On ne peut d’ailleurs pas séparer les inégalités raciales et la politique impérialiste française (françafrique, soutien à Israël, intervention en Afghanistan, etc…), la politique coloniale outre-mer et la politique vis-à-vis de l’immigration. Dans tous ces cas, il s’agit de préserver la domination du Nord sur le Sud. Les indigènes en France sont considérés comme les représentants du Sud à l’intérieur même du territoire français. C’est pourquoi, du reste, on en parle souvent comme d’une « Cinquième colonne ». Par conséquent, un parti des quartiers ne peut être préoccupé que par les questions qui concernent exclusivement les quartiers ; il doit avoir une perspective politique anticolonialiste et anti-impérialiste.
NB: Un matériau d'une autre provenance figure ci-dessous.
Transport, Outer Membrane Porin in Sphingomonas indica Dd16
Subsystem of EMBL GEMs Sphingomonas indica Dd16, a genome-scale metabolic model of Sphingomonas indica Dd16. It holds 60 reactions and 2 genes.
The model file names no subsystems; reactions are grouped by the subsystem or pathway that their identifiers have in BiGG, VMH, KEGG or MetaCyc.

1. Acetate transport via diffusion (extracellular to periplasm)
   Acetate [extracellular space] <-> Acetate [periplasm]
   Genes: WP_085217598.1

2. Alpha-ketoglutarate transport via diffusion (extracellular to periplasm)
   2-Oxoglutarate [extracellular space] <-> 2-Oxoglutarate [periplasm]

3. L-arginine transport via diffusion (extracellular to periplasm)
   L-Arginine [extracellular space] <-> L-Arginine [periplasm]

4. Arsenite transport via diffusion (extracellular to periplasm)
   Arsenite [extracellular space] <-> Arsenite [periplasm]

5. L-aspartate transport via diffusion (extracellular to periplasm)
   L-Aspartate [extracellular space] <-> L-Aspartate [periplasm]

6. Butyrate transport via diffusion (extracellular to periplasm)
   Butyrate (n-C4:0) [extracellular space] <-> Butyrate (n-C4:0) [periplasm]
   Genes: WP_085217598.1

7. Calcium (Ca+2) transport via diffusion (extracellular to periplasm), EC 3.6.3.8
   Calcium [extracellular space] <-> Calcium [periplasm]
   Genes: WP_085217598.1

8. Cadmium (Cd+2) transport via diffusion (extracellular to periplasm)
   Cadmium [extracellular space] <-> Cadmium [periplasm]
   Genes: WP_085217598.1

9. Chloride (Cl-1) transport via diffusion (extracellular to periplasm)
   Chloride [extracellular space] <-> Chloride [periplasm]
   Genes: WP_085217598.1

10. CO2 transport via diffusion (extracellular to periplasm)
   CO2 [extracellular space] <-> CO2 [periplasm]
   Genes: WP_085217598.1

11. Cobalt (Co+2) transport via diffusion (extracellular to periplasm)
   Co2+ [extracellular space] <-> Co2+ [periplasm]
   Genes: WP_085217598.1

12. Copper (Cu+2) transport via diffusion (extracellular to periplasm)
   Cu2+ [extracellular space] <-> Cu2+ [periplasm]
   Genes: WP_085217598.1

13. Copper (Cu+1) transport via diffusion (extracellular to periplasm)
   Cu+ [extracellular space] <-> Cu+ [periplasm]
   Genes: WP_085217598.1

14. Decanoate transport via diffusion (extracellular to periplasm)
   Decanoate (n-C10:0) [extracellular space] <-> Decanoate (n-C10:0) [periplasm]

15. Ethanol transport via diffusion (extracellular to periplasm)
   Ethanol [extracellular space] <-> Ethanol [periplasm]
   Genes: WP_085217598.1

16. Iron (II) transport via diffusion (extracellular to periplasm)
   Fe2+ [extracellular space] <-> Fe2+ [periplasm]
   Genes: WP_085217598.1

17. Iron (III) transport via diffusion (extracellular to periplasm)
   Fe3+ [extracellular space] <-> Fe3+ [periplasm]
   Genes: WP_085217598.1

18. Formate transport via diffusion (extracellular to periplasm)
   Formate [extracellular space] <-> Formate [periplasm]
   Genes: WP_085217598.1

19. Fumarate transport via diffusion (extracellular to periplasm)
   Fumarate [extracellular space] <-> Fumarate [periplasm]

20. Glycero-3-phosphoethanolamine transport via diffusion (extracellular to periplasm)
   Sn-Glycero-3-phosphoethanolamine [extracellular space] <-> Sn-Glycero-3-phosphoethanolamine [periplasm]

21. D-galacturonate transport via diffusion (extracellular to periplasm)
   D-Galacturonate [extracellular space] <-> D-Galacturonate [periplasm]
   Genes: WP_085217598.1

22. Glucose transport via diffusion (extracellular to periplasm)
   D-Glucose [extracellular space] <-> D-Glucose [periplasm]

23. D-glucuronat transport via diffusion (extracellular to periplasm)
   D-Glucuronate [extracellular space] <-> D-Glucuronate [periplasm]
   Genes: WP_085217598.1

24. L-glutamate transport via diffusion (extracellular to periplasm)
   L-Glutamate [extracellular space] <-> L-Glutamate [periplasm]

25. Glycerol transport via diffusion (extracellular to periplasm)
   Glycerol [extracellular space] <-> Glycerol [periplasm]
   Genes: WP_085217598.1

26. H2O transport via diffusion (extracellular to periplasm)
   H2O [extracellular space] <-> H2O [periplasm]
   Genes: WP_085217255.1 or WP_085217598.1 or spontaneous

27. H2s transport via diffusion (extracellular to periplasm)
   Hydrogen sulfide [extracellular space] <-> Hydrogen sulfide [periplasm]

28. Hydrogen transport via diffusion (extracellular to periplasm)
   H2 [extracellular space] <-> H2 [periplasm]
   Genes: WP_085217598.1

29. Proton transport via diffusion (extracellular to periplasm)
   H+ [extracellular space] <-> H+ [periplasm]
   Genes: WP_085217598.1

30. Hypoxanthine transport via diffusion (extracellular to periplasm)
   Hypoxanthine [extracellular space] <-> Hypoxanthine [periplasm]
   Genes: WP_085217598.1

31. L-isoleucine transport via diffusion (extracellular to periplasm)
   L-Isoleucine [extracellular space] <-> L-Isoleucine [periplasm]
   Genes: WP_085217598.1

32. Potassium transport via diffusion (extracellular to periplasm)
   Potassium [extracellular space] <-> Potassium [periplasm]
   Genes: WP_085217598.1

33. L-alanyl-D-glutamate transport via diffusion (extracellular to periplasm)
   L-alanine-D-glutamate [extracellular space] <-> L-alanine-D-glutamate [periplasm]

34. L-alanyl-L-glutamate transport via diffusion (extracellular to periplasm)
   L-alanine-L-glutamate [extracellular space] <-> L-alanine-L-glutamate [periplasm]

35. L-leucine transport via diffusion (extracellular to periplasm)
   L-Leucine [extracellular space] <-> L-Leucine [periplasm]
   Genes: WP_085217598.1

36. D-Malate transport via diffusion (extracellular to periplasm)
   D-Malate [extracellular space] <-> D-Malate [periplasm]

37. Methanol transport via diffusion (extracellular to periplasm)
   Methanol [extracellular space] <-> Methanol [periplasm]
   Genes: WP_085217598.1

38. Magnesium (Mg+2) transport via diffusion (extracellular to periplasm)
   Magnesium [extracellular space] <-> Magnesium [periplasm]
   Genes: WP_085217598.1

39. Manganese (Mn+2) transport via diffusion (extracellular to periplasm)
   Mn2+ [extracellular space] <-> Mn2+ [periplasm]
   Genes: WP_085217598.1

40. Sodium transport via diffusion (extracellular to periplasm)
   Sodium [extracellular space] <-> Sodium [periplasm]
   Genes: WP_085217598.1

41. Ammonia transport via diffusion (extracellular to periplasm)
   Ammonium [extracellular space] <-> Ammonium [periplasm]
   Genes: WP_085217598.1 or spontaneous

42. Nickel transport via diffusion (extracellular to periplasm)
   Nickel [extracellular space] <-> Nickel [periplasm]
   Genes: WP_085217598.1

43. Nitrite transport via diffusion (extracellular to periplasm)
   Nitrite [extracellular space] <-> Nitrite [periplasm]
   Genes: WP_085217598.1

44. Nitrate transport via diffusion (extracellular to periplasm)
   Nitrate [extracellular space] <-> Nitrate [periplasm]
   Genes: WP_085217598.1

45. Oxaloacetate transport via diffusion extracellular to periplasm, EC 5.3.2.2
   Oxaloacetate [extracellular space] <-> Oxaloacetate [periplasm]

46. Octanoate transport via diffusion (extracellular to periplasm)
   Octanoate (n-C8:0) [extracellular space] <-> Octanoate (n-C8:0) [periplasm]

47. Orotate transport via diffusion (extracellular to periplasm)
   Orotate [extracellular space] <-> Orotate [periplasm]

48. Phosphate transport via diffusion (extracellular to periplasm)
   Phosphate [extracellular space] <-> Phosphate [periplasm]
   Genes: WP_085217598.1

49. Propionate transport via diffusion
   Propionate (n-C3:0) [extracellular space] <-> Propionate (n-C3:0) [periplasm]
   Genes: WP_085217598.1

50. L-Prolinylglycine transport via diffusion (extracellular to periplasm)
   L-Prolinylglycine [extracellular space] <-> L-Prolinylglycine [periplasm]

51. L-proline transport via diffusion (extracellular to periplasm)
   L-Proline [extracellular space] <-> L-Proline [periplasm]

52. Putrescine transport via diffusion (extracellular to periplasm)
   Putrescine [extracellular space] <-> Putrescine [periplasm]

53. Pyruvate transport via diffusion (extracellular to periplasm)
   Pyruvate [extracellular space] <-> Pyruvate [periplasm]
   Genes: WP_085217598.1

54. Shikimate transport via diffusion (extracellular to periplasm)
   Shikimate [extracellular space] <-> Shikimate [periplasm]

55. Sulfite transport via diffusion (extracellular to periplasm)
   Sulfite [extracellular space] <-> Sulfite [periplasm]
   Genes: WP_085217598.1

56. Sulfate transport via diffusion (extracellular to periplasm)
   Sulfate [extracellular space] <-> Sulfate [periplasm]
   Genes: WP_085217598.1

57. Taurine transport via diffusion (extracellular to periplasm)
   Taurine [extracellular space] <-> Taurine [periplasm]
   Genes: WP_085217598.1

58. Thiosulfate transport via diffusion (extracellular to periplasm)
   Thiosulfate [extracellular space] <-> Thiosulfate [periplasm]
   Genes: WP_085217598.1

59. L-valine transport via diffusion (extracellular to periplasm)
   L-Valine [extracellular space] <-> L-Valine [periplasm]
   Genes: WP_085217598.1

60. Zinc (Zn+2) transport via diffusion (extracellular to periplasm)
   Zinc [extracellular space] <-> Zinc [periplasm]
   Genes: WP_085217598.1

Genes: WP_085217598.1, WP_085217255.1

C’est ce que disait Malcolm X, dans un discours prononcé en 1963 : « Ceux qui viennent (m’écouter) le font car il leur paraît important de comprendre non seulement les problèmes locaux mais aussi les questions internationales, et la manière dont notre peuple, les Afro-américains, s’inscrit dans cet ordre international. (…) Au bout de cinq minutes de conversation, vous avez repéré si votre interlocuteur a l’esprit étroit ou non, si son intérêt se porte sur son quartier ou sur le monde. Avec leurs connaissances limitées, les gens étroits d’esprit pensent qu’ils ne sont affectés que par la vie du quartier. Au contraire, celui qui se tient au courant de la politique internationale sait que les événements qui se déroulent au Sud-Vietnam peuvent rejaillir sur sa vie à St-Nicholas Avenue, ou que ceux qui se passent au Congo peuvent se répercuter sur sa situation sur la Huitième, la Septième ou la Lenox Avenue. Quiconque réalise l’impact du moindre événement dans le monde sur son quartier, son salaire, son acceptation ou non par la société, s’intéresse d’emblée aux affaires internationales. Par contre, une personne qui estime que seul ce qui se passe de l’autre côté de la rue ou en ville la concerne ne s’intéressera à rien d’autre. »
Malcolm X avait parfaitement raison et c’est pourquoi nous avons donné son nom au Congrès de fondation de notre parti.
5°) Le Congrès « Malcolm X » du PIR
Les 27 et 28 février 2010, nous avons constitué le PIR. A cette occasion, pour clarifier notre projet, nous avons discuté et adopté un texte qui précise quelle sera a politique du PIR en tant que parti des quartiers et n parti décolonial.
Ce texte a pour titre : « Principes politiques généraux ». Le PIR y est défini comme : 1) un parti autonome de tous ceux qui sont traités comme des indigènes, pour que ceux-ci soient enfin représentés sur la scène politique, 2) un parti de résistances et de luttes quotidienne contre le mépris, la misère et la ségrégation raciale et culturelle, 3) Un parti décolonial qui agit pour transformer en profondeur la société et l’Etat français afin que puissent être réalisées la justice, l’égalité et la dignité de tous, indépendamment de leurs cultures, de leurs couleurs et de leurs religions, 4) un parti solidaire des luttes anti-impérialistes et anticolonialistes en Afrique, dans les territoires d’Outre-mer, en Palestine et ailleurs.
Ces 4 points constituent la base nécessaire d’un véritable parti des quartiers populaires. Ils sont au cœur de la politique du PIR.
* Cet article a été mis en ligne en avril 2010.